How OpenAI Turned Charity Into $852 Billion Empire
Microsoft CEO testifies in Oakland as trial exposes how OpenAI transformed from nonprofit charity into $852 billion enterprise, raising questions about Silicon Valley's use of charitable status.
A nonprofit founded to benefit all of humanity now sits as an $852 billion for-profit enterprise. The people who built it stand in an Oakland federal courtroom defending the pivot. Microsoft CEO Satya Nadella takes the stand Monday in Elon Musk's breach-of-charitable-trust lawsuit. The real story reveals Silicon Valley's perfected playbook: use charitable designation as a financial subsidy, extract billions in value, then restructure as a commercial empire while keeping the nonprofit halo intact.
Nadella will testify about a January 2018 internal email where he wrote, "Overall I can't tell what research they are doing and how if shared with us it could help us get ahead." His skepticism arrived 18 months before Microsoft invested $1 billion in OpenAI. That stake now carries a $228 billion valuation. The case lays bare how OpenAI transformed from a 501(c)(3) research charity into an $852 billion for-profit enterprise, with Microsoft securing a 27 percent stake.
The timeline of structural capture began in 2015, when Musk and others founded OpenAI as a nonprofit. Musk donated approximately $38 million in quarterly $5 million payments through May 2017. OpenAI established a capped-profit subsidiary in 2019 to attract investment, then restructured into a Public Benefit Corporation in October 2025, removing the profit cap entirely. Microsoft's total investment reached $13 billion. OpenAI now pays 20 percent of its revenue through 2032 to the tech giant.
Courtroom evidence includes Greg Brockman's 2017 diary entry asking, "Financially, what will take me to $1B?" Brockman testified he never donated $100,000 to the nonprofit despite offering.
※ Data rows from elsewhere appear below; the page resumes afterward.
Cardiolipin Biosynthesis CL(i-13:0/i-15:0/i-21:0/a-15:0)[rac] (PW598595)

Organism: Bos taurus
Category: Metabolic
Propagated by homology from PW449537

Description
Cardiolipin (CL) is an important component of the inner mitochondrial membrane where it constitutes about 20% of the total lipid composition. It is essential for the optimal function of numerous enzymes that are involved in mitochondrial energy metabolism (Wikipedia). Cardiolipin biosynthesis occurs mainly in the mitochondria, but there also exists an alternative synthesis route for CDP-diacylglycerol that takes place in the endoplasmic reticulum. This second route may supplement this pathway. All membrane-localized enzymes are coloured dark green in the image. First, dihydroxyacetone phosphate (or glycerone phosphate) from glycolysis is used by the cytosolic enzyme glycerol-3-phosphate dehydrogenase [NAD(+)] to synthesize sn-glycerol 3-phosphate. Second, the mitochondrial outer membrane enzyme glycerol-3-phosphate acyltransferase esterifies an acyl-group to the sn-1 position of sn-glycerol 3-phosphate to form 1-acyl-sn-glycerol 3-phosphate (lysophosphatidic acid or LPA). Third, the enzyme 1-acyl-sn-glycerol-3-phosphate acyltransferase converts LPA into phosphatidic acid (PA or 1,2-diacyl-sn-glycerol 3-phosphate) by esterifying an acyl-group to the sn-2 position of the glycerol backbone. PA is then transferred to the inner mitochondrial membrane to continue cardiolipin synthesis. Fourth, magnesium-dependent phosphatidate cytidylyltransferase catalyzes the conversion of PA into CDP-diacylglycerol. Fifth, CDP-diacylglycerol--glycerol-3-phosphate 3-phosphatidyltransferase synthesizes phosphatidylglycerophosphate (PGP). Sixth, phosphatidylglycerophosphatase and protein-tyrosine phosphatase dephosphorylates PGP to form phosphatidylglycerol (PG). Last, cardiolipin synthase catalyzes the synthesis of cardiolipin by transferring a phosphatidyl group from a second CDP-diacylglycerol to PG. It requires a divalent metal cation cofactor.

Proteins
Glycerol-3-phosphate dehydrogenase [NAD(+)], cytoplasmic (GPD1, Q5EA88); Glycerol-3-phosphate dehydrogenase [NAD(+)], cytoplasmic (GPD1, Q2HJE6); Phosphatidate cytidylyltransferase 2 (CDS2, A0JNC1); CDP-diacylglycerol--glycerol-3-phosphate 3-phosphatidyltransferase, mitochondrial (PGS1, Q2KJ28); Glycerol-3-phosphate acyltransferase; 1-Acyl-sn-glycerol-3-phosphate acyltransferase epsilon; Phosphatidylglycerophosphatase and protein-tyrosine phosphatase 1; Cardiolipin synthase

Genes in the diagram
GPAM, AGPAT4, PTPMT1, CRLS1

Metabolites
CDP-DG(i-13:0/i-15:0); CDP-DG(i-21:0/a-15:0); Coenzyme A; Cytidine monophosphate; Cytidine triphosphate; Dihydroxyacetone phosphate; Glycerol 3-phosphate; Hydrogen Ion; Isopentadecanoyl-CoA; Isotridecanoyl-CoA; LysoPA(i-13:0/0:0); NAD; NADH; PA(i-13:0/i-15:0); PG(16:0/16:0); PGP(i-13:0/i-15:0); Phosphate; Pyrophosphate; Water

Reactions among these elements
1. Dihydroxyacetone phosphate + NADH => Glycerol 3-phosphate + NAD; catalysed by Glycerol-3-phosphate dehydrogenase [NAD(+)], cytoplasmic (GPD1)
2. Isotridecanoyl-CoA + Glycerol 3-phosphate => Coenzyme A + LysoPA(i-13:0/0:0); catalysed by Glycerol-3-phosphate acyltransferase
3. LysoPA(i-13:0/0:0) + Isopentadecanoyl-CoA => PA(i-13:0/i-15:0) + Coenzyme A; catalysed by 1-Acyl-sn-glycerol-3-phosphate acyltransferase epsilon
4. Cytidine triphosphate + PA(i-13:0/i-15:0) => Pyrophosphate + CDP-DG(i-13:0/i-15:0); catalysed by Phosphatidate cytidylyltransferase 2
5. CDP-DG(i-13:0/i-15:0) + Glycerol 3-phosphate => PGP(i-13:0/i-15:0) + Cytidine monophosphate; catalysed by CDP-diacylglycerol--glycerol-3-phosphate 3-phosphatidyltransferase, mitochondrial
293. Fatty Acid Beta Oxidation (C10:2->C8:1), Peroxisomal
   CoA + H2O + NAD+ + 2,7-Decadienoyl Coenzyme A → acetyl-CoA + H+ + NADH + 5-Octenoyl Coenzyme A  (peroxisome)
   Genes: ACAA1 and EHHADH and HSD17B4
   Evidence: PMID 20558530

294. Fatty Acid Beta Oxidation (C8:1->C6:1), Peroxisomal
   CoA + H2O + NAD+ + O2 + 5-Octenoyl Coenzyme A → acetyl-CoA + H+ + H2O2 + NADH + 3-Hexenoyl Coenzyme A  (peroxisome)
   Genes: ACAA1 and EHHADH and HSD17B4 and ACOX1
   Evidence: PMID 20558530

295. Isomerization (C6:1), Peroxisomal
   3-Hexenoyl Coenzyme A → (2E)-hexenoyl-CoA  (peroxisome)
   Genes: EHHADH or ECI2
   Evidence: PMID 2303409, 10419495

296. Fatty Acid Beta Oxidation (C6:1->C4:0), Peroxisomal
   (2E)-hexenoyl-CoA + CoA + H2O + NAD+ → acetyl-CoA + butyryl-CoA + H+ + NADH  (peroxisome)
   Genes: ACAA1 and EHHADH and HSD17B4
   Evidence: PMID 20064629

Subsystem: Fatty acid oxidation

His OpenAI equity stake is now worth $30 billion. "I did not end up donating, that is true," Brockman stated under oath.
Multiple witnesses described leadership chaos that undermined OpenAI's charitable mission. Former CTO Mira Murati testified, "My concern was about Sam saying one thing to one person and completely the opposite to another person, and that makes it a very difficult and chaotic environment." Former board member Tasha McCauley described "a culture of lying and a culture of deceit that trickled down to leadership."
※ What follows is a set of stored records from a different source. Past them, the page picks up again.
216. Desmethylnoralfentanil Glucuronide (AM6 Glucuronide) diffusion extracellular to periplasm
   Desmethylnoralfentanil Glucuronide (AM6 Glucuronide) [extracellular space] ⇌ Desmethylnoralfentanil Glucuronide (AM6 Glucuronide) [periplasm]

217. Glucuronate transport in via proton symport Desmethylnoralfentanil Glucuronide (AM6 Glucuronide), periplasmatic
   Desmethylnoralfentanil Glucuronide (AM6 Glucuronide) [periplasm] + H+ [periplasm] → Desmethylnoralfentanil Glucuronide (AM6 Glucuronide) [cytosol] + H+ [cytosol]

218. beta-glucuronidase reaction product export Desmethylnoralfentanil (AM6), periplasmatic
   Desmethylnoralfentanil (AM6) [cytosol] → Desmethylnoralfentanil (AM6) [periplasm]

219. Desmethylnoralfentanil (AM6) diffusion extracellular to periplasm
   Desmethylnoralfentanil (AM6) [extracellular space] ⇌ Desmethylnoralfentanil (AM6) [periplasm]

220. Carboxylamiodarone Glucuronide (M19) diffusion extracellular to periplasm
   Carboxylamiodarone Glucuronide (M19) [extracellular space] ⇌ Carboxylamiodarone Glucuronide (M19) [periplasm]

221. Glucuronate transport in via proton symport Carboxylamiodarone Glucuronide (M19), periplasmatic
   Carboxylamiodarone Glucuronide (M19) [periplasm] + H+ [periplasm] → Carboxylamiodarone Glucuronide (M19) [cytosol] + H+ [cytosol]

222. beta-glucuronidase reaction product export Carboxylamiodarone (M12), periplasmatic
   Carboxylamiodarone (M12) [cytosol] → Carboxylamiodarone (M12) [periplasm]

223. Carboxylamiodarone (M12) diffusion extracellular to periplasm
   Carboxylamiodarone (M12) [extracellular space] ⇌ Carboxylamiodarone (M12) [periplasm]

224. Amiodarone Glucuronide (M16) diffusion extracellular to periplasm
   Amiodarone Glucuronide (M16) [extracellular space] ⇌ Amiodarone Glucuronide (M16) [periplasm]

225. Glucuronate transport in via proton symport Amiodarone Glucuronide (M16), periplasmatic
   Amiodarone Glucuronide (M16) [periplasm] + H+ [periplasm] → Amiodarone Glucuronide (M16) [cytosol] + H+ [cytosol]

226. beta-glucuronidase reaction product export Amiodarone, periplasmatic
   Amiodarone [cytosol] → Amiodarone [periplasm]

227. Amiodarone diffusion extracellular to periplasm
   Amiodarone [extracellular space] ⇌ Amiodarone [periplasm]

228. Amantadine M6 Glucuronide diffusion extracellular to periplasm
   Amantadine M6 Glucuronide [extracellular space] ⇌ Amantadine M6 Glucuronide [periplasm]

229. Glucuronate transport in via proton symport Amantadine M6 Glucuronide, periplasmatic
   Amantadine M6 Glucuronide [periplasm] + H+ [periplasm] → Amantadine M6 Glucuronide [cytosol] + H+ [cytosol]

230. beta-glucuronidase reaction product export Oxidation Product Of M3 M6, periplasmatic
   Oxidation Product Of M3 M6 [cytosol] → Oxidation Product Of M3 M6 [periplasm]

231. Oxidation Product Of M3 M6 diffusion extracellular to periplasm
   Oxidation Product Of M3 M6 [extracellular space] ⇌ Oxidation Product Of M3 M6 [periplasm]

232. 4-Aminobenzoylglycine Glucuronide diffusion extracellular to periplasm
   4-Aminobenzoylglycine Glucuronide [extracellular space] ⇌ 4-Aminobenzoylglycine Glucuronide [periplasm]

233. Glucuronate transport in via proton symport 4-Aminobenzoylglycine Glucuronide, periplasmatic
   4-Aminobenzoylglycine Glucuronide [periplasm] + H+ [periplasm] → 4-Aminobenzoylglycine Glucuronide [cytosol] + H+ [cytosol]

Former safety researcher Rosie Campbell testified that OpenAI eliminated both long-term AI safety teams. Half her team left rather than accept different positions. Nonprofit governance expert David Schizer stated, "The board and CEO need to be partnering, working together, to make sure the mission is being followed. If the CEO is withholding that information, it's a big problem."
Microsoft's deep involvement emerged through Nadella's 2023 statement: "We are below them, above them, around them." Bill Gates opposed the initial $1 billion investment, telling Nadella, "You're going to burn this billion dollars." Microsoft attorney Russell Cohen argued, "Unlike Mr. Musk, Microsoft never tried to control OpenAI." The partnership ended its exclusivity agreement April 27, 2026.
Musk warns the precedent could reshape charitable giving in America. "If we make it OK to loot a charity, the entire foundation of charitable giving in America will be destroyed," he testified. OpenAI's planned IPO could value the company at $1 trillion as early as 2026.
The advisory jury expects to reach a verdict by the week of May 18, with Judge Yvonne Gonzalez Rogers making the final ruling. The case forces Americans to confront whether Silicon Valley can continue treating charitable status as a financial asset rather than a moral commitment when the stakes reach eight figures.